─── Data excerpts ───

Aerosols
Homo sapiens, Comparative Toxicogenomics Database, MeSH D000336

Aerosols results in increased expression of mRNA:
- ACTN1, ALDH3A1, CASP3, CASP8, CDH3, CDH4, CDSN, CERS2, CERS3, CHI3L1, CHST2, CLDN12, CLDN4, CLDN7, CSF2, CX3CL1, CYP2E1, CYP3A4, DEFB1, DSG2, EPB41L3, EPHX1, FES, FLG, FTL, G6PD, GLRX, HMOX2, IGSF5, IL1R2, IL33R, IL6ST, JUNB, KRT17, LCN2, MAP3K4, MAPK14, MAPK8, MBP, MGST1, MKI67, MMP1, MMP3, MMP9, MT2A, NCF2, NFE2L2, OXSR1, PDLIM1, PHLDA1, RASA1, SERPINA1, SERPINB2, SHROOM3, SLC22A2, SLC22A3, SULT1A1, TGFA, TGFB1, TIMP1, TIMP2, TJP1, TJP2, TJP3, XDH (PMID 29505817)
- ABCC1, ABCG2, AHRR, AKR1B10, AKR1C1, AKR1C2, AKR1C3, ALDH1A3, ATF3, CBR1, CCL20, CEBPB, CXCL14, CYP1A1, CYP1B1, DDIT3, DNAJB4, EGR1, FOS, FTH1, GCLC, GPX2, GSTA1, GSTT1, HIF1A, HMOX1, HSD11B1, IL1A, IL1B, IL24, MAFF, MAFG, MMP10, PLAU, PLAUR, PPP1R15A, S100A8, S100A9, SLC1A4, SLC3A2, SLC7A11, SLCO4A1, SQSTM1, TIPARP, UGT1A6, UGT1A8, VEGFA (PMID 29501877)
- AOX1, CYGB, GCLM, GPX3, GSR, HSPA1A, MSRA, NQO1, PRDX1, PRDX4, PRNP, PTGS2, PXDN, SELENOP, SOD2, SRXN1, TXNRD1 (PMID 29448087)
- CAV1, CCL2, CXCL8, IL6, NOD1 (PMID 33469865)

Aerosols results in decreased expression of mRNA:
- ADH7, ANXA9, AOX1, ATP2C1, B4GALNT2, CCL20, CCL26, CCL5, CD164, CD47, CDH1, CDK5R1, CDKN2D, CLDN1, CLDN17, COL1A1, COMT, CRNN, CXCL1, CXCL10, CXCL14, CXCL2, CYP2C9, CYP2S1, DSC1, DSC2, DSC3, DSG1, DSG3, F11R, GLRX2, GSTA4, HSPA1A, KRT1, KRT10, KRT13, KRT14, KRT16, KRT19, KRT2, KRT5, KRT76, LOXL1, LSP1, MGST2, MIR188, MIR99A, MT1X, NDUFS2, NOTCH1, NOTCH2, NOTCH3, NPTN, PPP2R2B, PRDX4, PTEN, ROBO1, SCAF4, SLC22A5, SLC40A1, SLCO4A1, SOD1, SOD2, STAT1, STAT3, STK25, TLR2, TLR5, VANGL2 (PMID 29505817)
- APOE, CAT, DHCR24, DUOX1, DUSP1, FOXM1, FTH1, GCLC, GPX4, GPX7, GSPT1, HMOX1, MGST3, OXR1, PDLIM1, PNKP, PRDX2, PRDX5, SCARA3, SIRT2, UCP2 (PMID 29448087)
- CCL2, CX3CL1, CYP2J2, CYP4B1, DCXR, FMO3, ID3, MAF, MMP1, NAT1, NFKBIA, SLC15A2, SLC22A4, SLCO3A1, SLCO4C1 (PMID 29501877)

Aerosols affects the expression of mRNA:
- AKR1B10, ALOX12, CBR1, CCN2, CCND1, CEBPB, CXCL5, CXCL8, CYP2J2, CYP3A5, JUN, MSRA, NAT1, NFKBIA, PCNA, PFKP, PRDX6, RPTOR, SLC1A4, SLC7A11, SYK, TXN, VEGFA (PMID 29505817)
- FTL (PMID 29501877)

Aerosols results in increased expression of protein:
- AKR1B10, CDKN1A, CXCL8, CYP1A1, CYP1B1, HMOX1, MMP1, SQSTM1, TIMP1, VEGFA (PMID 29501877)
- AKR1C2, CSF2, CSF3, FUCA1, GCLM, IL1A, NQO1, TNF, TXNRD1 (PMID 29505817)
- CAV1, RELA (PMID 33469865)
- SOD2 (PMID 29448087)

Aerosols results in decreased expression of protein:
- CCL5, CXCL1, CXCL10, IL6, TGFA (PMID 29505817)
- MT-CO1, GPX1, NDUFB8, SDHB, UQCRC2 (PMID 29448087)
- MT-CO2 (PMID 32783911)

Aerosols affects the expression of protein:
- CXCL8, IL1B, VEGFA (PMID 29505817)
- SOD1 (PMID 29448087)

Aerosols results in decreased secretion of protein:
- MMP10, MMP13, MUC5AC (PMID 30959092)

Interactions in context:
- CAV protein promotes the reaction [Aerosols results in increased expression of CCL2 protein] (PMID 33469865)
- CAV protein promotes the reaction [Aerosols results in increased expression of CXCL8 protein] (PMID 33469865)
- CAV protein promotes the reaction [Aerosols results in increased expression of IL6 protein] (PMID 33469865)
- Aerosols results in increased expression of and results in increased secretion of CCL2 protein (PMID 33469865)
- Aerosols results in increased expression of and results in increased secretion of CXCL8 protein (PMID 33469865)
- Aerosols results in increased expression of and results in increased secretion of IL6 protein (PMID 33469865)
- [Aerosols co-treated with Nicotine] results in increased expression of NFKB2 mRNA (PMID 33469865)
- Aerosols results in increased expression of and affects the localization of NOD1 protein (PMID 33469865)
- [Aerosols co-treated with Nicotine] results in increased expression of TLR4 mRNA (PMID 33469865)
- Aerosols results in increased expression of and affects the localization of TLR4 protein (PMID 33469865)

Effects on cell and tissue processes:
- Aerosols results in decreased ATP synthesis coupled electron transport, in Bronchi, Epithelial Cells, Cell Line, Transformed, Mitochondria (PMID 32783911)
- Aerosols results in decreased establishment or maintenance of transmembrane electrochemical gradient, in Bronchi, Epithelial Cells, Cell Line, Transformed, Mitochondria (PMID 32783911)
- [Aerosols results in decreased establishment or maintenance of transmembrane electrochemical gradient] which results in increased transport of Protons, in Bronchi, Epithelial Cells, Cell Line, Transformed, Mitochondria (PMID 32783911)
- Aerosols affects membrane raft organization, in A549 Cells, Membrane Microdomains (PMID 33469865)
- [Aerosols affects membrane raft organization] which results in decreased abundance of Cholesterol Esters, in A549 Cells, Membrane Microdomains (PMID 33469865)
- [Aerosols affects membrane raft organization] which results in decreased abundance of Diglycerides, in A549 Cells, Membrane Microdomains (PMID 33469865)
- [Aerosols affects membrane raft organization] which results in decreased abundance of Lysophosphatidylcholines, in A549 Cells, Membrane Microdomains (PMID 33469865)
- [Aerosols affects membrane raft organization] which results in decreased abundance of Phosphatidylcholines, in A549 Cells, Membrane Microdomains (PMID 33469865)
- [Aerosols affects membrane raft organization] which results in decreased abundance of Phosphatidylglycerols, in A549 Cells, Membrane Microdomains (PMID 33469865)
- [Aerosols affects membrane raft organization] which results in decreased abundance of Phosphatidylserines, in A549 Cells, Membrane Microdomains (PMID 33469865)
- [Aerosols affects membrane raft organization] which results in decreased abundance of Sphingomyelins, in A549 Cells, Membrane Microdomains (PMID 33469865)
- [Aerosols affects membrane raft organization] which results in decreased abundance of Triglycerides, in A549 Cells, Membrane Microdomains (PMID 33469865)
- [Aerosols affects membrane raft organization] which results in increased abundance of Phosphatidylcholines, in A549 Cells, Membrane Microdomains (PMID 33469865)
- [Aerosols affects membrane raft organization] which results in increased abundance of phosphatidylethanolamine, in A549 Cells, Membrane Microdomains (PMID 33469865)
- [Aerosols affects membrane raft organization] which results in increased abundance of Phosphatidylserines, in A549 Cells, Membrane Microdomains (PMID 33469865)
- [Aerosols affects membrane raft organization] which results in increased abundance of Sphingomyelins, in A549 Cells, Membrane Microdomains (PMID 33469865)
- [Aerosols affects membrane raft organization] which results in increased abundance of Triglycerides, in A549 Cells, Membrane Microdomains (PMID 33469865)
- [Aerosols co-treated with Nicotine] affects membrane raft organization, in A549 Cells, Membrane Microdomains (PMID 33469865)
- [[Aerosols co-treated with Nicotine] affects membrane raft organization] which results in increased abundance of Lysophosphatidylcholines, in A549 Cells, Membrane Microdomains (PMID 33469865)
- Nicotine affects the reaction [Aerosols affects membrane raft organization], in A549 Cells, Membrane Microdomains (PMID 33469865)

───

### Problem requirements
Taking the line with "increased abundance of Phosphatidylcholines, in" as the first and the line with "of phosphatidylethanolamine, in" as the last, retype that stretch of the data above exactly, with no other lines.

### Result
- [Aerosols affects membrane raft organization] which results in increased abundance of Phosphatidylcholines, in A549 Cells, Membrane Microdomains (PMID 33469865)
- [Aerosols affects membrane raft organization] which results in increased abundance of phosphatidylethanolamine, in A549 Cells, Membrane Microdomains (PMID 33469865)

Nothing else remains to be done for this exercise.